By Madhukar Shumshere  J B Rana
Journalist  Kanak Mani Dixit has just written that ‘Between Sycophancy and Adventurism’  (Republica; July 27-
Image: Naxi Manuscript collection
28,2011) that “China’s diplomacy is meant to serve China and not Nepal” , as if Indian diplomacy or US diplomacy or Norwegian diplomacy is to serve Nepal and not their own national interests? Perhaps, he’s been smitten by the once-upon-a-time Bush-Blair’s airy- fairy ‘ethical diplomacy’ that saw nations as ‘good’ and ‘evil’ albeit with Christian lenses.
The fundamental question we, as Nepalese, must ask ourselves is this: is China a threat or an opportunity for Nepal? This author believes that it’s an opportunity not just for Nepal but all of South Asia. And that is why all South Asian nations welcomed it into the SAARC as Observer—albeit India reluctantly: since, other than the George Fernandez who sees China as an undiluted threat, India is yet ambivalent. Being still undecided as to what, where and how much cooperation, coordination, competition, conflict or just communication for confidence building?

Asia has emerged as the new geo political and geo-economical power house of the globe after around 300 years of imperialism and colonialism with total marginalization of the once flourishing Asian economies; exploited and left to forcibly trade with the metropolitan country only as slaves.

This structural change has been made possible, firstly, by the post-WW II rise of Japan from the ashes with its spellbinding economic miracle and its judicious adaptation of tradition with modernity during 1945-80. Japan laid the seeds of Asian geo-political and geo economic independence and self reliance: and implanted geo-psychological self confidence by virtue of its modernization found on its own civilization and cultural ethos.
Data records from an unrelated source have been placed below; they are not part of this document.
2-acyl-glycerophospho-ethanolamine acyltransferase (n-C14:1) | ATP + Tetradecenoate (n-C14:1) + 2-Acyl-sn-glycero-3-phosphoethanolamine (n-C14:1) -> Phosphatidylethanolamine (ditetradec-7-enoyl, n-C14:1) + Diphosphate + AMP | cytosol | 6.2.1.20 | aas [b2836] | -
Lysophospholipase L2 (2-acylglycerophosphoethanolamine, n-C16:1) | H2O + 2-Acyl-sn-glycero-3-phosphoethanolamine (n-C16:1) -> H+ + Hexadecenoate (n-C16:1) + Sn-Glycero-3-phosphoethanolamine | cytosol | 3.1.1.5 | pldB [b3825] | -
Lysophospholipase L2 (2-acylglycerophosphoethanolamine, n-C18:1) | H2O + 2-Acyl-sn-glycero-3-phosphoethanolamine (n-C18:1) -> H+ + Octadecenoate (n-C18:1) + Sn-Glycero-3-phosphoethanolamine | cytosol | 3.1.1.5 | pldB [b3825] | -
Lysophospholipase L2 (2-acylglycerophosphoglycerol, n-C18:0) | 2-Acyl-sn-glycero-3-phosphoglycerol (n-C18:0) + H2O -> H+ + Glycerophosphoglycerol + Octadecanoate (n-C18:0) | cytosol | 3.1.1.5 | pldB [b3825] | -
Lysophospholipase L2 (2-acylglycerophosphoglycerol, n-C14:1) | H2O + 2-Acyl-sn-glycero-3-phosphoglycerol (n-C14:1) -> H+ + Glycerophosphoglycerol + Tetradecenoate (n-C14:1) | cytosol | 3.1.1.5 | pldB [b3825] | -
Phospholipase A1 (phosphatidylethanolamine, n-C14:0) (periplasm) | Phosphatidylethanolamine (ditetradecanoyl, n-C14:0) + H2O -> 2-Acyl-sn-glycero-3-phosphoethanolamine (n-C14:0) + H+ + Tetradecanoate (n-C14:0) | periplasm | 3.1.1.32, 3.1.1.4 | pldA [b3821] | -
Phospholipase A1 (phosphatidylethanolamine, n-C16:0) (periplasm) | H2O + Phosphatidylethanolamine (dihexadecanoyl, n-C16:0) -> Hexadecanoate (n-C16:0) + H+ + 2-Acyl-sn-glycero-3-phosphoethanolamine (n-C16:0) | periplasm | 3.1.1.32 | pldA [b3821] | -
Phospholipase A1 (phosphatidylethanolamine, n-C16:1) (periplasm) | H2O + Phosphatidylethanolamine (dihexadec-9enoyl, n-C16:1) -> H+ + 2-Acyl-sn-glycero-3-phosphoethanolamine (n-C16:1) + Hexadecenoate (n-C16:1) | periplasm | 3.1.1.32, 3.1.1.4 | pldA [b3821] | -
Phospholipase A1 (phosphatidylethanolamine, n-C12:0) (periplasm) | H2O + Phosphatidylethanolamine (didodecanoyl, n-C12:0) -> H+ + Dodecanoate (n-C12:0) + 2-Acyl-sn-glycero-3-phosphoethanolamine (n-C12:0) | periplasm | 3.1.1.32, 3.1.1.4 | pldA [b3821] | -
Phospholipase A1 (phosphatidylethanolamine, n-C18:1) (periplasm) | H2O + Phosphatidylethanolamine (dioctadec-11-enoyl, n-C18:1) -> Octadecenoate (n-C18:1) + H+ + 2-Acyl-sn-glycero-3-phosphoethanolamine (n-C18:1) | periplasm | 3.1.1.32, 3.1.1.4 | pldA [b3821] | -

Subsystem: Glycerophospholipid Metabolism
One subsystem of pair5_40-250REF (csiro/PLUM), a genome-scale metabolic model of Pseudomonas aeruginosa PAO1: 5 reactions and 1 gene.
The model file names no subsystems; reactions are grouped by the subsystem or pathway that their identifiers have in BiGG, VMH, KEGG or MetaCyc.

1. thymidylate synthase, EC 2.1.1.45
   dUMP + 5,10-Methylenetetrahydrofolate -> 7,8-Dihydrofolate + dTMP  (cytosol)
   Genes: thyA

2. Guanylate cyclase, EC 4.6.1.1, 4.6.1.2
   GTP -> 3',5'-Cyclic GMP + Diphosphate  (cytosol)

3. Nucleoside-triphosphatase (ITP), EC 3.6.1, 3.6.1.5
   ITP C10H11N4O14P3 + H2O -> IDP C10H11N4O11P2 + H+ + Phosphate  (cytosol)

4. Nucleoside diphosphatase  dGDP, EC 3.1.3.5, 3.6.1.6
   DGDP C10H12N5O10P2 + H2O -> DGMP C10H12N5O7P + H+ + Phosphate  (cytosol)

5. Guanine phosphoribosyltransferase, EC 2.4.2.22, 2.4.2.7, 2.4.2.8
   Guanine + 5-Phospho-alpha-D-ribose 1-diphosphate -> GMP C10H12N5O8P + Diphosphate  (cytosol)

Subsystem: Nucleotide Salvage Pathway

Thereafter, the four modernization drives of China, since the late 1970s to this day, rendered China as the world’s factory for manufacturing of mass based, high quality consumer goods with intermediate technology maximizing economies of scale with economies of scope. And, since the 1990s, with the initiative of Prime Minister P V Narasimha Rao in India,  Asia’s renaissance is  irreversible  as India, reluctantly, launched its economic and financial reforms by dropping the ideology of Nehruvian socialism that engulfed Nepal too.